(Available data)

Pantothenate and CoA biosynthesis in Fusobacterium ulcerans
Subsystem of 861.4 (emmamglass/ProbioticsAndWomensHealth), a genome-scale metabolic model of Fusobacterium ulcerans. It holds 13 reactions and 12 genes.
The model file names no subsystems; reactions are grouped by the subsystem or pathway that their identifiers have in BiGG, VMH, KEGG or MetaCyc.

- 2 Pyruvate + H+ => ALCTT + CO2 in the cytosol. Acetolactate Synthase (EC 2.2.1.6), encoded by rub:GBA63_11955.
- Pantetheine + ATP <=> Phosphopantetheine + ADP + H+ in the cytosol. ATP:pantothenate 4'-phosphotransferase (EC 2.7.1.33, 2.7.1.34), encoded by ful:C4N20_02980.
- Dephospho-CoA + H2O <=> Phosphopantetheine + AMP + 2 H+ in the cytosol. Dephospho-CoA nucleotidohydrolase (EC 3.6.1.9), encoded by ebg:FAI37_11270.
- ATP + Phosphopantetheine => PPi + Dephospho-CoA in the cytosol. Pantetheine-Phosphate Adenylyltransferase (EC 2.7.7.3), encoded by ful:C4N20_08765.
- ATP + Dephospho-CoA => ADP + CoA + H+ in the cytosol. Dephospho-Coa Kinase (EC 2.7.1.24), encoded by amyc:CU254_22845 or ful:C4N20_03820.
- N-Pantothenoylcysteine + ATP <=> (R)-4'-Phosphopantothenoyl-L-cysteine + ADP + H+ in the cytosol. ATP:pantothenate 4'-phosphotransferase (EC 2.7.1.33), encoded by ful:C4N20_02980.
- (R)-4'-Phosphopantothenoyl-L-cysteine + H+ => CO2 + Phosphopantetheine in the cytosol. N-[(R)-4'-Phosphopantothenoyl]-L-cysteine carboxy-lyase (EC 4.1.1.36), encoded by ful:C4N20_13225.
- apo-ACP + CoA <=> Adenosine 3-5-bisphosphate + ACP in the cytosol. CoA:apo-[acyl-carrier-protein] pantetheinephosphotransferase (EC 2.7.8.-, 2.7.8.7), encoded by ful:C4N20_09010 or ahg:AHOG_18560.
- Pantoate + NADP <=> 2-Dehydropantoate + NADPH + H+ in the cytosol. (R)-Pantoate:NADP+ 2-oxidoreductase (EC 1.1.1.169), encoded by ful:C4N20_13635 or sdz:Asd1617_00381.
- 2,3-Dihydroxy-isovalerate => H2O + 3-Methyl-2-oxobutanoate in the cytosol. 2,3-Dihydroxy-3-methylbutanoate hydro-lyase (EC 4.2.1.9), encoded by ful:C4N20_06360.
- PAN [extracellular] + H2O [cytosol] + ATP [cytosol] => ADP [cytosol] + Phosphate [cytosol] + H+ [cytosol] + PAN [cytosol]. ATP:pantothenate 4-phosphotransferase, no gene assigned.
- PAN + ATP <=> 4-phosphopantothenate + ADP + H+ in the cytosol. ATP:pantothenate 4'-phosphotransferase (EC 2.7.1.33), encoded by ful:C4N20_02980.
- 4-phosphopantothenate + CTP + L-Cysteine => PPi + CMP + 2 H+ + (R)-4'-Phosphopantothenoyl-L-cysteine in the cytosol. (R)-4'-Phosphopantothenate:L-Cysteine Ligase (EC 6.3.2.5), encoded by ful:C4N20_13225.
- 24.6361 2-Hydroxy-3-oxopropanoate [cytosol] + 1.53319 3-(4-Hydroxyphenyl)pyruvate [cytosol] + 1.93684 ATP C10H12N5O13P3 [cytosol] + CMP C9H12N3O8P [cytosol] + 1.53319 L-Glutamate [cytosol] + 83.0791 H2O [cytosol] + 184.722 H+ [cytosol] + 4.02703 H+ [periplasm] + 24.6361 NADH [cytosol] + 9.63185 NADPH [cytosol] + 680 Plastoquinone [thylakoid lumen] + 2.40223e-14 5-Phospho-alpha-D-ribose 1-diphosphate [cytosol] + 2.4869e-14 D-Ribulose 1,5-bisphosphate [cytosol] + 4.43307 Sedoheptulose 1,7-bisphosphate [cytosol] + 2.09465 L-Serine [cytosol] + 4.02703 Spermidine [periplasm] + 680 Succinate [cytosol] + 52.4328 Sucrose C12H22O11 [extracellular space] + 9.63185 Oxidized thioredoxin [cytosol] + 2.40223e-14 Uracil [cytosol] + 77.7092 Urea CH4N2O [cytosol] + 2.0754 Urea CH4N2O [extracellular space] + 0.936836 Zinc [periplasm] <=> 4.9738e-14 3-Phospho-D-glycerate [cytosol] + 1.93684 ADP C10H12N5O10P2 [cytosol] + 1.53319 2-Oxoglutarate [cytosol] + CDP C9H12N3O11P2 [cytosol] + 77.7092 CO2 [cytosol] + 680 Fumarate [cytosol] + 24.6361 (R)-Glycerate [cytosol] + 24.6361 NAD+ [cytosol] + 9.63185 NADP+ [cytosol] + 157.513 Ammonium [cytosol] + 5.36991 Phosphate [cytosol] + 2.40223e-14 Diphosphate [cytosol] + 680 Plastoquinol [thylakoid lumen] + 2.09465 Pyruvate [cytosol] + 4.43307 Sedoheptulose 7-phosphate [cytosol] + 4.02703 Spermidine [cytosol] + 52.4328 Sucrose C12H22O11 [periplasm] + 9.63185 Reduced thioredoxin [cytosol] + 1.53319 L-Tyrosine [cytosol] + 2.40223e-14 UMP C9H11N2O9P [cytosol] + 2.0754 Urea CH4N2O [periplasm] + 0.936836 Zinc [cytosol]. Cytidylate kinase (CMP) (EC 2.7.4.14, 2.7.4.25), encoded by panC_kcy and rbcL and rbcS and glpX and ilvA and frdA and sdhB and slr0600 and mmsB and sll0480 and upp and ureA and ureB and ureC and ureD and ureE and ureF and ureG and slr0798 and slr2044 and slr2045 and zntC.
- CDP C9H12N3O11P2 + H+ + Phosphoenolpyruvate => CTP C9H12N3O14P3 + Pyruvate in the cytosol. Pyruvate kinase(4) (EC 2.7.1.40), encoded by pykF.
- ATP C10H12N5O13P3 + CDP C9H12N3O11P2 <=> ADP C10H12N5O10P2 + CTP C9H12N3O14P3 in the cytosol. Nucleoside-diphosphate kinase (ATP:CDP) (EC 2.7.4.6), encoded by ndkR.
- CTP C9H12N3O14P3 + H2O => CMP C9H12N3O8P + H+ + Diphosphate in the cytosol. Nucleoside triphosphate pyrophosphorylase (ctp) (EC 3.6.1.65, 3.6.1.8, 3.6.1.9), encoded by sll1005.
- 1.73195e-14 2-Hydroxy-3-oxopropanoate [cytosol] + 0.577976 3-(4-Hydroxyphenyl)pyruvate [cytosol] + 2.89493 ATP C10H12N5O13P3 [cytosol] + CMP C9H12N3O8P [cytosol] + 0.577976 L-Glutamate [cytosol] + 78.0422 H2O [cytosol] + 142.895 H+ [cytosol] + 2.35367e-14 H+ [periplasm] + 1.73195e-14 NADH [cytosol] + 0.306789 NADPH [cytosol] + 494 Plastoquinone [thylakoid lumen] + 5.78838 5-Phospho-alpha-D-ribose 1-diphosphate [cytosol] + 7.54952e-15 D-Ribulose 1,5-bisphosphate [cytosol] + 0.905512 Sedoheptulose 1,7-bisphosphate [cytosol] + 5.96935e-14 L-Serine [cytosol] + 2.35367e-14 Spermidine [periplasm] + 494 Succinate [cytosol] + 64.9254 Sucrose C12H22O11 [extracellular space] + 0.306789 Oxidized thioredoxin [cytosol] + 4.78838 Uracil [cytosol] + 72.2417 Urea CH4N2O [cytosol] + 0.84127 Urea CH4N2O [extracellular space] + 1.89493 Zinc [periplasm] => 1.5099e-14 3-Phospho-D-glycerate [cytosol] + 2.89493 ADP C10H12N5O10P2 [cytosol] + 0.577976 2-Oxoglutarate [cytosol] + 72.2417 CO2 [cytosol] + 494 Fumarate [cytosol] + 1.73195e-14 (R)-Glycerate [cytosol] + 1.73195e-14 NAD+ [cytosol] + 0.306789 NADP+ [cytosol] + 145.483 Ammonium [cytosol] + 3.80045 Phosphate [cytosol] + 5.78838 Diphosphate [cytosol] + 494 Plastoquinol [thylakoid lumen] + 5.96935e-14 Pyruvate [cytosol] + Alpha-D-Ribose 5-phosphate [cytosol] + 0.905512 Sedoheptulose 7-phosphate [cytosol] + 2.35367e-14 Spermidine [cytosol] + 64.9254 Sucrose C12H22O11 [periplasm] + 0.306789 Reduced thioredoxin [cytosol] + 0.577976 L-Tyrosine [cytosol] + 5.78838 UMP C9H11N2O9P [cytosol] + 0.84127 Urea CH4N2O [periplasm] + 1.89493 Zinc [cytosol]. Cytosine deaminase (EC 3.5.4.1), encoded by codA and sll1459 and rbcL and rbcS and glpX and ilvA and frdA and sdhB and slr0600 and mmsB and sll0480 and upp and ureA and ureB and ureC and ureD and ureE and ureF and ureG and slr0798 and slr2044 and slr2045 and zntC.
- Reduced thioredoxin + UDP C9H11N2O12P2 => DUDP C9H11N2O11P2 + H2O + Oxidized thioredoxin in the cytosol. Ribonucleoside-diphosphate reductase (UDP) (EC 1.17.4.1), encoded by nrdA and slr0591.
- 26.2551 2-Hydroxy-3-oxopropanoate [cytosol] + 0.188106 3-(4-Hydroxyphenyl)pyruvate [cytosol] + 0.0631645 ADP C10H12N5O10P2 [cytosol] + 1.75615 CO2 [cytosol] + DCTP C9H12N3O13P3 [cytosol] + 0.188106 L-Glutamate [cytosol] + 11.0906 H2O [cytosol] + 30.5729 H+ [cytosol] + 1.43885e-13 H+ [periplasm] + 26.2551 NADH [cytosol] + 7.76697 NADPH [cytosol] + 2361 Plastoquinone [thylakoid lumen] + 1.39686 5-Phospho-alpha-D-ribose 1-diphosphate [cytosol] + 3.23842 D-Ribulose 1,5-bisphosphate [cytosol] + 4.43307 Sedoheptulose 1,7-bisphosphate [cytosol] + 2.42734 L-Serine [cytosol] + 1.43885e-13 Spermidine [periplasm] + 2361 Succinate [cytosol] + 52.0746 Sucrose C12H22O11 [extracellular space] + 7.76697 Oxidized thioredoxin [cytosol] + 1.39686 Uracil [cytosol] + 1.48227 Urea CH4N2O [cytosol] + 1.51587 Urea CH4N2O [extracellular space] + 0.936836 Zinc [periplasm] => 6.47684 3-Phospho-D-glycerate [cytosol] + 0.188106 2-Oxoglutarate [cytosol] + 0.0631645 ATP C10H12N5O13P3 [cytosol] + DUDP C9H11N2O11P2 [cytosol] + 2361 Fumarate [cytosol] + 26.2551 (R)-Glycerate [cytosol] + 26.2551 NAD+ [cytosol] + 7.76697 NADP+ [cytosol] + 6.39188 Ammonium [cytosol] + 5.36991 Phosphate [cytosol] + 1.39686 Diphosphate [cytosol] + 2361 Plastoquinol [thylakoid lumen] + 2.42734 Pyruvate [cytosol] + 4.43307 Sedoheptulose 7-phosphate [cytosol] + 1.43885e-13 Spermidine [cytosol] + 52.0746 Sucrose C12H22O11 [periplasm] + 7.76697 Reduced thioredoxin [cytosol] + 0.188106 L-Tyrosine [cytosol] + 1.39686 UMP C9H11N2O9P [cytosol] + 1.51587 Urea CH4N2O [periplasm] + 0.936836 Zinc [cytosol]. DCTP deaminase (EC 3.5.4.13), encoded by sll1258 and ndkR and rbcL and rbcS and glpX and ilvA and frdA and sdhB and slr0600 and mmsB and sll0480 and upp and ureA and ureB and ureC and ureD and ureE and ureF and ureG and slr0798 and slr2044 and slr2045 and zntC.
- ATP C10H12N5O13P3 + CDP C9H12N3O11P2 + 4.5837e+09 CMP C9H12N3O8P + 6.87555e+09 H+ + 2.29185e+09 Phosphatidylglycerol (dioctadec-6-9-12-trienoyl, n-C18 3) + 2.29185e+09 Phosphatidylglycerol (dioctadec-6-9-12-15-tetraenoyl, n-C18 4) + 4.5837e+09 Phosphate + 2.29185e+09 Sulfoquinovosyldiacylglycerol (n-C18 4) + Reduced thioredoxin + 2.29185e+09 UDP C9H11N2O12P2 <=> 2.29185e+09 1,2-Diacyl-sn-glycerol (dioctadec-6-9-12-15-tetraenoyl, n-C18 4) + ADP C10H12N5O10P2 + 2.29185e+09 CDP-1,2-dioctadec-6-9-12-15-tetraenoylglycerol + 2.29185e+09 CDP-1,2-dioctadec-6-9-12-trienoylglycerol + DCTP C9H12N3O13P3 + 4.5837e+09 Glycerol 3-phosphate + 6.87555e+09 H2O + Oxidized thioredoxin + 2.29185e+09 UDP-6-sulfoquinovose in the cytosol. Nucleoside-diphosphate kinase (ATP:dCDP) (EC 2.7.4.6), encoded by ndkR and pgsA and pgsA and nrdA and slr0591 and slr0384.
- 3.02551 2-Hydroxy-3-oxopropanoate [cytosol] + 3.43149e-14 3-(4-Hydroxyphenyl)pyruvate [cytosol] + AMP C10H12N5O7P [cytosol] + 0.918074 ATP C10H12N5O13P3 [cytosol] + 3.43149e-14 L-Glutamate [cytosol] + 1.91807 H2O [cytosol] + 10.8255 H+ [cytosol] + 2.84205e-13 H+ [periplasm] + 3.02551 NADH [cytosol] + 8.71802 NADPH [cytosol] + 3.19985e-08 Plastoquinone [periplasm] + 2972 Plastoquinone [thylakoid lumen] + 2.08221e-13 5-Phospho-alpha-D-ribose 1-diphosphate [cytosol] + 1.33227e-15 D-Ribulose 1,5-bisphosphate [cytosol] + 1.32349e-23 Sedoheptulose 1,7-bisphosphate [cytosol] + 2.89384 L-Serine [cytosol] + 2.84205e-13 Spermidine [periplasm] + 2972 Succinate [cytosol] + 84.4254 Sucrose C12H22O11 [extracellular space] + 8.71802 Oxidized thioredoxin [cytosol] + 2.08221e-13 Uracil [cytosol] + 2.84217e-14 Urea CH4N2O [cytosol] + 3.19744e-14 Urea CH4N2O [extracellular space] + 0.918074 Zinc [periplasm] => 2.66454e-15 3-Phospho-D-glycerate [cytosol] + Adenine [cytosol] + 0.918074 ADP C10H12N5O10P2 [cytosol] + 3.43149e-14 2-Oxoglutarate [cytosol] + 2.70894e-14 CO2 [cytosol] + 2972 Fumarate [cytosol] + 3.02551 (R)-Glycerate [cytosol] + 3.02551 NAD+ [cytosol] + 8.71802 NADP+ [cytosol] + 2.89384 Ammonium [cytosol] + 0.918074 Phosphate [cytosol] + 2.08221e-13 Diphosphate [cytosol] + 3.19985e-08 Plastoquinol [periplasm] + 2972 Plastoquinol [thylakoid lumen] + 2.89384 Pyruvate [cytosol] + Alpha-D-Ribose 5-phosphate [cytosol] + 1.32349e-23 Sedoheptulose 7-phosphate [cytosol] + 2.84205e-13 Spermidine [cytosol] + 3.43186e-08 Sucrose C12H22O11 [cytosol] + 84.4254 Sucrose C12H22O11 [periplasm] + 8.71802 Reduced thioredoxin [cytosol] + 3.43149e-14 L-Tyrosine [cytosol] + 2.08221e-13 UMP C9H11N2O9P [cytosol] + 3.19744e-14 Urea CH4N2O [periplasm] + 0.918074 Zinc [cytosol]. AMP nucleosidase (EC 3.2.2.4), encoded by rbcL and rbcS and glpX and ilvA and frdA and sdhB and frdA and sdhB and ggtA and slr0529 and slr0530 and slr0531 and slr0600 and mmsB and sll0480 and upp and ureA and ureB and ureC and ureD and ureE and ureF and ureG and slr0798 and slr2044 and slr2045 and zntC.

(End Available data)

About this task → Copy the lines of the data above exactly as written, beginning with the line containing "- Dephospho-CoA +" and ending with the line containing "- (R)-4'-Phosphopantothenoyl-L-cysteine +", and leave out all other lines.

Output of the task →
- Dephospho-CoA + H2O <=> Phosphopantetheine + AMP + 2 H+ in the cytosol. Dephospho-CoA nucleotidohydrolase (EC 3.6.1.9), encoded by ebg:FAI37_11270.
- ATP + Phosphopantetheine => PPi + Dephospho-CoA in the cytosol. Pantetheine-Phosphate Adenylyltransferase (EC 2.7.7.3), encoded by ful:C4N20_08765.
- ATP + Dephospho-CoA => ADP + CoA + H+ in the cytosol. Dephospho-Coa Kinase (EC 2.7.1.24), encoded by amyc:CU254_22845 or ful:C4N20_03820.
- N-Pantothenoylcysteine + ATP <=> (R)-4'-Phosphopantothenoyl-L-cysteine + ADP + H+ in the cytosol. ATP:pantothenate 4'-phosphotransferase (EC 2.7.1.33), encoded by ful:C4N20_02980.
- (R)-4'-Phosphopantothenoyl-L-cysteine + H+ => CO2 + Phosphopantetheine in the cytosol. N-[(R)-4'-Phosphopantothenoyl]-L-cysteine carboxy-lyase (EC 4.1.1.36), encoded by ful:C4N20_13225.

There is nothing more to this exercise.